> [Task description] Line by line, retype the data exactly as it is given.

(Source records)
*** Begin section ***

EPlTAEG00000002598, EPlTAEG00000002632, EPlTAEG00000002694, EPlTAEG00000002723, EPlTAEG00000002763, EPlTAEG00000002793, EPlTAEG00000002833, EPlTAEG00000002865, EPlTAEG00000002883, EPlTAEG00000002892, EPlTAEG00000002935, EPlTAEG00000002980, EPlTAEG00000003049, EPlTAEG00000003091, EPlTAEG00000003114, EPlTAEG00000003127, EPlTAEG00000003144, EPlTAEG00000003182, EPlTAEG00000003234, EPlTAEG00000003343, EPlTAEG00000003345, EPlTAEG00000003373, EPlTAEG00000003378, EPlTAEG00000003390, EPlTAEG00000003392,
EPlTAEG00000003401, EPlTAEG00000003456, EPlTAEG00000003459, EPlTAEG00000003509, EPlTAEG00000003511, EPlTAEG00000003584, EPlTAEG00000003587, EPlTAEG00000003598, EPlTAEG00000003607, EPlTAEG00000003690, EPlTAEG00000003789, EPlTAEG00000003792, EPlTAEG00000003795, EPlTAEG00000003870, EPlTAEG00000003889, EPlTAEG00000003890, EPlTAEG00000003934, EPlTAEG00000003958, EPlTAEG00000003986, EPlTAEG00000003999, EPlTAEG00000004011, EPlTAEG00000004032, EPlTAEG00000004063, EPlTAEG00000004111, EPlTAEG00000004121,
EPlTAEG00000004142, EPlTAEG00000004189, EPlTAEG00000004199, EPlTAEG00000004206, EPlTAEG00000004228, EPlTAEG00000004237, EPlTAEG00000004241, EPlTAEG00000004306, EPlTAEG00000004317, EPlTAEG00000004362, EPlTAEG00000004368, EPlTAEG00000004401, EPlTAEG00000004450, EPlTAEG00000004465, EPlTAEG00000004483, EPlTAEG00000004487, EPlTAEG00000004488, EPlTAEG00000004541, EPlTAEG00000004594, EPlTAEG00000004595, EPlTAEG00000004616, EPlTAEG00000004624, EPlTAEG00000004634, EPlTAEG00000004679, EPlTAEG00000004749,
EPlTAEG00000004760, EPlTAEG00000004764, EPlTAEG00000004807, EPlTAEG00000004846, EPlTAEG00000004957, EPlTAEG00000004971, EPlTAEG00000005030, EPlTAEG00000005046, EPlTAEG00000005066, EPlTAEG00000005111, EPlTAEG00000005123, EPlTAEG00000005138, EPlTAEG00000005204, EPlTAEG00000005213, EPlTAEG00000005218, EPlTAEG00000005281, EPlTAEG00000005286, EPlTAEG00000005298, EPlTAEG00000005327, EPlTAEG00000005344, EPlTAEG00000005367, EPlTAEG00000005427, EPlTAEG00000005460, EPlTAEG00000005481, EPlTAEG00000005495,
EPlTAEG00000005504, EPlTAEG00000005514, EPlTAEG00000005664, EPlTAEG00000005719, EPlTAEG00000005825, EPlTAEG00000005828, EPlTAEG00000005861, EPlTAEG00000005930, EPlTAEG00000005937, EPlTAEG00000005947, EPlTAEG00000006020, EPlTAEG00000006025, EPlTAEG00000006142, EPlTAEG00000006150, EPlTAEG00000006203, EPlTAEG00000006209, EPlTAEG00000006212, EPlTAEG00000006223, EPlTAEG00000006233, EPlTAEG00000006247, EPlTAEG00000006288, EPlTAEG00000006298, EPlTAEG00000006336, EPlTAEG00000006384, EPlTAEG00000006416,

*** End section ***

> [Answer for this exercise]
EPlTAEG00000002598, EPlTAEG00000002632, EPlTAEG00000002694, EPlTAEG00000002723, EPlTAEG00000002763, EPlTAEG00000002793, EPlTAEG00000002833, EPlTAEG00000002865, EPlTAEG00000002883, EPlTAEG00000002892, EPlTAEG00000002935, EPlTAEG00000002980, EPlTAEG00000003049, EPlTAEG00000003091, EPlTAEG00000003114, EPlTAEG00000003127, EPlTAEG00000003144, EPlTAEG00000003182, EPlTAEG00000003234, EPlTAEG00000003343, EPlTAEG00000003345, EPlTAEG00000003373, EPlTAEG00000003378, EPlTAEG00000003390, EPlTAEG00000003392,
EPlTAEG00000003401, EPlTAEG00000003456, EPlTAEG00000003459, EPlTAEG00000003509, EPlTAEG00000003511, EPlTAEG00000003584, EPlTAEG00000003587, EPlTAEG00000003598, EPlTAEG00000003607, EPlTAEG00000003690, EPlTAEG00000003789, EPlTAEG00000003792, EPlTAEG00000003795, EPlTAEG00000003870, EPlTAEG00000003889, EPlTAEG00000003890, EPlTAEG00000003934, EPlTAEG00000003958, EPlTAEG00000003986, EPlTAEG00000003999, EPlTAEG00000004011, EPlTAEG00000004032, EPlTAEG00000004063, EPlTAEG00000004111, EPlTAEG00000004121,
EPlTAEG00000004142, EPlTAEG00000004189, EPlTAEG00000004199, EPlTAEG00000004206, EPlTAEG00000004228, EPlTAEG00000004237, EPlTAEG00000004241, EPlTAEG00000004306, EPlTAEG00000004317, EPlTAEG00000004362, EPlTAEG00000004368, EPlTAEG00000004401, EPlTAEG00000004450, EPlTAEG00000004465, EPlTAEG00000004483, EPlTAEG00000004487, EPlTAEG00000004488, EPlTAEG00000004541, EPlTAEG00000004594, EPlTAEG00000004595, EPlTAEG00000004616, EPlTAEG00000004624, EPlTAEG00000004634, EPlTAEG00000004679, EPlTAEG00000004749,
EPlTAEG00000004760, EPlTAEG00000004764, EPlTAEG00000004807, EPlTAEG00000004846, EPlTAEG00000004957, EPlTAEG00000004971, EPlTAEG00000005030, EPlTAEG00000005046, EPlTAEG00000005066, EPlTAEG00000005111, EPlTAEG00000005123, EPlTAEG00000005138, EPlTAEG00000005204, EPlTAEG00000005213, EPlTAEG00000005218, EPlTAEG00000005281, EPlTAEG00000005286, EPlTAEG00000005298, EPlTAEG00000005327, EPlTAEG00000005344, EPlTAEG00000005367, EPlTAEG00000005427, EPlTAEG00000005460, EPlTAEG00000005481, EPlTAEG00000005495,
EPlTAEG00000005504, EPlTAEG00000005514, EPlTAEG00000005664, EPlTAEG00000005719, EPlTAEG00000005825, EPlTAEG00000005828, EPlTAEG00000005861, EPlTAEG00000005930, EPlTAEG00000005937, EPlTAEG00000005947, EPlTAEG00000006020, EPlTAEG00000006025, EPlTAEG00000006142, EPlTAEG00000006150, EPlTAEG00000006203, EPlTAEG00000006209, EPlTAEG00000006212, EPlTAEG00000006223, EPlTAEG00000006233, EPlTAEG00000006247, EPlTAEG00000006288, EPlTAEG00000006298, EPlTAEG00000006336, EPlTAEG00000006384, EPlTAEG00000006416,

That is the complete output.